Using the entries below, write out the line with "ATP [cytosol] + H2O [cytosol] + Molybdate", the line with "Menaquinone 7 [cytosol]", and every line in between, exactly as each is written.

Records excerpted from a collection
============
## N-glycan biosynthesis, complex type (module M00075, complete in this genome)
1. (GlcNAc)3 (Man)5 (Asn)1 <=> (GlcNAc)3 (Man)3 (Asn)1. G00013 + 2 H2O <=> G00014 + 2 alpha-D-Mannose (R05984, EC 3.2.1.114). Catalysed by alpha-mannosidase II: MAN2A1 (134156290), MAN2A2 (134176051).
2. (GlcNAc)3 (Man)3 (Asn)1 <=> (GlcNAc)4 (Man)3 (Asn)1. UDP-N-acetyl-D-glucosamine + G00014 <=> UDP + G00015 (R05985, EC 2.4.1.143). Catalysed by alpha-1,6-mannosyl-glycoprotein beta-1,2-N-acetylglucosaminyltransferase: MGAT2 (134172487).
3. (GlcNAc)4 (Man)3 (Asn)1 <=> (GlcNAc)5 (Man)3 (Asn)1. UDP-N-acetyl-D-glucosamine + G00015 <=> UDP + G00019 (R05986, EC 2.4.1.144). Catalysed by beta-1,4-mannosyl-glycoprotein beta-1,4-N-acetylglucosaminyltransferase: MGAT3 (134164570).
4. From the product of step 2: (GlcNAc)4 (Man)3 (Asn)1 <=> (GlcNAc)5 (Man)3 (Asn)1. UDP-N-acetyl-D-glucosamine + G00015 <=> UDP + G00020 (R05987, EC 2.4.1.145). Catalysed by alpha-1,3-mannosylglycoprotein beta-1,4-N-acetylglucosaminyltransferase A/B: MGAT4B (134159185), MGAT4A (134168640), MGAT4D (134173351).
5. (GlcNAc)5 (Man)3 (Asn)1 <=> (GlcNAc)6 (Man)3 (Asn)1. Reaction R05991. No gene of this genome is placed on this step.
6. (GlcNAc)6 (Man)3 (Asn)1 <=> (GlcNAc)7 (Man)3 (Asn)1. UDP-N-acetyl-D-glucosamine + G00021 <=> UDP + G00022 (R05992, EC 2.4.1.201). Catalysed by alpha-1,3-mannosylglycoprotein beta-1,4-N-acetylglucosaminyltransferase C: MGAT4C (134165506), 134166850.
7. From the product of step 2: (GlcNAc)4 (Man)3 (Asn)1 <=> Core fucose. GDP-L-fucose + G00015 <=> GDP + Core fucose (R05988, EC 2.4.1.68). Catalysed by glycoprotein 6-alpha-L-fucosyltransferase: FUT8 (134172625).
8. Core fucose <=> (Gal)2 (GlcNAc)4 (LFuc)1 (Man)3 (Asn)1. 2 UDP-D-galactose + Core fucose <=> 2 UDP + G00017 (R05989, EC 2.4.1.38). Catalysed by beta-1,4-galactosyltransferase 1: B4GALT1 (134156425); beta-1,4-galactosyltransferase 2: B4GALT2 (134162938); beta-1,4-galactosyltransferase 3: 134171046.
9. (Gal)2 (GlcNAc)4 (LFuc)1 (Man)3 (Asn)1 <=> DS 3. Reaction R05990. No gene of this genome is placed on this step.

## Glycolysis, core module involving three-carbon compounds (module M00002, complete in this genome)
1. Glycerone phosphate <=> D-Glyceraldehyde 3-phosphate. D-Glyceraldehyde 3-phosphate <=> Glycerone phosphate (R01015, EC 5.3.1.1). Catalysed by triosephosphate isomerase (TIM): TPI1 (134163187).
2. D-Glyceraldehyde 3-phosphate <=> 3-Phospho-D-glyceroyl phosphate. D-Glyceraldehyde 3-phosphate + Orthophosphate + NAD+ <=> 3-Phospho-D-glyceroyl phosphate + NADH + H+ (R01061, EC 1.2.1.12). Catalysed by glyceraldehyde 3-phosphate dehydrogenase (phosphorylating): GAPDH (134162892).
3. 3-Phospho-D-glyceroyl phosphate <=> 3-Phospho-D-glycerate. ATP + 3-Phospho-D-glycerate <=> ADP + 3-Phospho-D-glyceroyl phosphate (R01512, EC 2.7.2.3). Catalysed by phosphoglycerate kinase: PGK1 (134174767).
4. 3-Phospho-D-glycerate <=> 2-Phospho-D-glycerate. 2-Phospho-D-glycerate <=> 3-Phospho-D-glycerate (R01518, EC 5.4.2.11). Catalysed by 2,3-bisphosphoglycerate-dependent phosphoglycerate mutase: PGAM1 (134159486); bisphosphoglycerate/phosphoglycerate mutase: BPGM (134162630).
5. 2-Phospho-D-glycerate <=> Phosphoenolpyruvate. 2-Phospho-D-glycerate <=> Phosphoenolpyruvate + H2O (R00658, EC 4.2.1.11). Catalysed by enolase 4: ENO4 (134172300).
6. Phosphoenolpyruvate <=> Pyruvate. ATP + Pyruvate <=> ADP + Phosphoenolpyruvate (R00200, EC 2.7.1.40). Catalysed by pyruvate kinase: PKM (134160259).

## Heme biosynthesis, animals and fungi, glycine => heme (module M00868, complete in this genome)
1. Glycine <=> 5-Aminolevulinate. Succinyl-CoA + Glycine <=> 5-Aminolevulinate + CoA + CO2 (R00830, EC 2.3.1.37). Catalysed by 5-aminolevulinate synthase: ALAS1 (134159408).
2. 5-Aminolevulinate <=> Porphobilinogen. 2 5-Aminolevulinate <=> Porphobilinogen + 2 H2O (R00036, EC 4.2.1.24). Catalysed by porphobilinogen synthase: ALAD (134162361).
3. Porphobilinogen <=> Hydroxymethylbilane. 4 Porphobilinogen + H2O <=> Hydroxymethylbilane + 4 Ammonia (R00084, EC 2.5.1.61). Catalysed by hydroxymethylbilane synthase: HMBS (134158511).
4. Hydroxymethylbilane <=> Uroporphyrinogen III. Hydroxymethylbilane <=> Uroporphyrinogen III + H2O (R03165, EC 4.2.1.75). Catalysed by uroporphyrinogen-III synthase: UROS (134172247).
5. Uroporphyrinogen III <=> Coproporphyrinogen III. Uroporphyrinogen III <=> Coproporphyrinogen III + 4 CO2 (R03197, EC 4.1.1.37). Catalysed by uroporphyrinogen decarboxylase: UROD (134165815).
6. Coproporphyrinogen III <=> Protoporphyrinogen IX. Coproporphyrinogen III + Oxygen <=> Protoporphyrinogen IX + 2 CO2 + 2 H2O (R03220, EC 1.3.3.3). Catalysed by coproporphyrinogen III oxidase: CPOX (134164106).
7. Protoporphyrinogen IX <=> Protoporphyrin. Reaction R03222. No gene of this genome is placed on this step.
8. Protoporphyrin <=> Heme. Reaction R00310. No gene of this genome is placed on this step.
128. D-methionine transport via ABC system
   ATP [cytosol] + H2O [cytosol] + D-Methionine [extracellular space] -> ADP [cytosol] + H+ [cytosol] + D-Methionine [cytosol] + phosphate [cytosol]
   Genes: (BCF_RS24620 or BCF_RS01040 or BCF_RS01815) and (WP_000735107.1 or BCF_RS24615 or WP_000722404.1 or WP_000721604.1 or BCF_RS01820 or BCF_RS01050 or BCF_RS24610) and unknown gene

129. L-methionine S-oxide transport via ABC system
   ATP [cytosol] + H2O [cytosol] + L-Methionine Sulfoxide [extracellular space] -> ADP [cytosol] + H+ [cytosol] + L-Methionine Sulfoxide [cytosol] + phosphate [cytosol]
   Genes: (BCF_RS01040 or BCF_RS24620 or BCF_RS01815) and (WP_000722404.1 or WP_000721604.1 or BCF_RS01820 or BCF_RS01050 or WP_000735107.1 or BCF_RS24615 or BCF_RS24610) and unknown gene

130. L-methionine R-oxide transport via ABC system
   ATP [cytosol] + H2O [cytosol] + L-methionine-R-sulfoxide [extracellular space] -> ADP [cytosol] + H+ [cytosol] + L-methionine-R-sulfoxide [cytosol] + phosphate [cytosol]
   Genes: (BCF_RS01815 or BCF_RS01040 or BCF_RS24620) and (WP_000722404.1 or WP_000721604.1 or BCF_RS01820 or BCF_RS01050 or BCF_RS24615 or WP_000735107.1 or BCF_RS24610) and unknown gene

131. L-methionine transport via ABC system
   ATP [cytosol] + H2O [cytosol] + L-methionine [extracellular space] -> ADP [cytosol] + H+ [cytosol] + L-methionine [cytosol] + phosphate [cytosol]
   Genes: unknown gene and (BCF_RS24620 or BCF_RS01040 or BCF_RS01815) and (BCF_RS24610 or BCF_RS24615 or WP_000735107.1 or WP_000721604.1 or BCF_RS01050 or BCF_RS01820 or WP_000722404.1)

132. Menaquinone Secretion/ Uptake (Menaquinone 8)
   Menaquinone 8 [cytosol] <-> Menaquinone 8 [extracellular space]

133. mannitol transport via PEP:Pyr PTS
   D-Mannitol [extracellular space] + Phosphoenolpyruvate [cytosol] -> D-Mannitol 1-phosphate [cytosol] + Pyruvate [cytosol]
   Genes: BCF_RS19740 and unknown genes

134. manganese transport via ABC system, EC 3.6.3.35
   ATP [cytosol] + H2O [cytosol] + Mn2+ [extracellular space] -> ADP [cytosol] + H+ [cytosol] + Mn2+ [cytosol] + phosphate [cytosol]
   Genes: BCF_RS15290 and BCF_RS15285 and BCF_RS15295 and unknown gene

135. manganese transport in via proton symport
   H+ [extracellular space] + Mn2+ [extracellular space] -> H+ [cytosol] + Mn2+ [cytosol]
   Genes: BCF_RS09085

136. molybdate transport via ABC system, EC 3.6.3.29
   ATP [cytosol] + H2O [cytosol] + Molybdate [extracellular space] -> ADP [cytosol] + H+ [cytosol] + Molybdate [cytosol] + phosphate [cytosol]
   Genes: BCF_RS01190

137. MOPS transport via ABC system
   ATP [cytosol] + H2O [cytosol] + 3-(n-Morpholino)Propanesulfonic Acid [extracellular space] -> ADP [cytosol] + H+ [cytosol] + 3-(n-Morpholino)Propanesulfonic Acid [cytosol] + phosphate [cytosol]
   Genes: BCF_RS14015 and BCF_RS14025 and BCF_RS14020

138. Menaquinone 7 secretion
   Menaquinone 7 [cytosol] -> Menaquinone 7 [extracellular space]

139. methanesulfonate transport via ABC system (periplasm)
   ATP [cytosol] + H2O [cytosol] + methanesulfonate [extracellular space] -> ADP [cytosol] + H+ [cytosol] + methanesulfonate [cytosol] + phosphate [cytosol]
   Genes: BCF_RS14020 and BCF_RS14025 and BCF_RS14015

140. Sodium Proton Antiporter (H:Na Is 1:1)
   H+ [extracellular space] + Sodium [cytosol] <-> H+ [cytosol] + Sodium [extracellular space]
   Genes: (BCF_RS22335 or BCF_RS23390) or BCF_RS04260 or (BCF_RS24970 or BCF_RS03550) or ((BCF_RS24970 or BCF_RS03550) and (BCF_RS01955 or WP_000253720.1 or WP_000711542.1 or WP_000844000.1))

141. Transport of Ammonium ion, EC 3.2.1.18
   Ammonium [extracellular space] <-> Ammonium [cytosol]

142. NMN permease
   NMN [extracellular space] -> NMN [cytosol]
   Genes: BCF_RS01170

143. nitrite transport in via proton symport, reversible
   H+ [extracellular space] + Nitrite [extracellular space] <-> H+ [cytosol] + Nitrite [cytosol]
   Genes: BCF_RS10395 or BCF_RS06500

144. nitrate transport in via proton symport
   H+ [extracellular space] + Nitrate [extracellular space] -> H+ [cytosol] + Nitrate [cytosol]
   Genes: BCF_RS10395

145. O2 transport in via diffusion
   O2 [extracellular space] -> O2 [cytosol]

146. Orotate Transporter
   H+ [extracellular space] + Orotate [extracellular space] -> H+ [cytosol] + Orotate [cytosol]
============
EXPECTED ANSWER:
   ATP [cytosol] + H2O [cytosol] + Molybdate [extracellular space] -> ADP [cytosol] + H+ [cytosol] + Molybdate [cytosol] + phosphate [cytosol]
   Genes: BCF_RS01190

137. MOPS transport via ABC system
   ATP [cytosol] + H2O [cytosol] + 3-(n-Morpholino)Propanesulfonic Acid [extracellular space] -> ADP [cytosol] + H+ [cytosol] + 3-(n-Morpholino)Propanesulfonic Acid [cytosol] + phosphate [cytosol]
   Genes: BCF_RS14015 and BCF_RS14025 and BCF_RS14020

138. Menaquinone 7 secretion
   Menaquinone 7 [cytosol] -> Menaquinone 7 [extracellular space]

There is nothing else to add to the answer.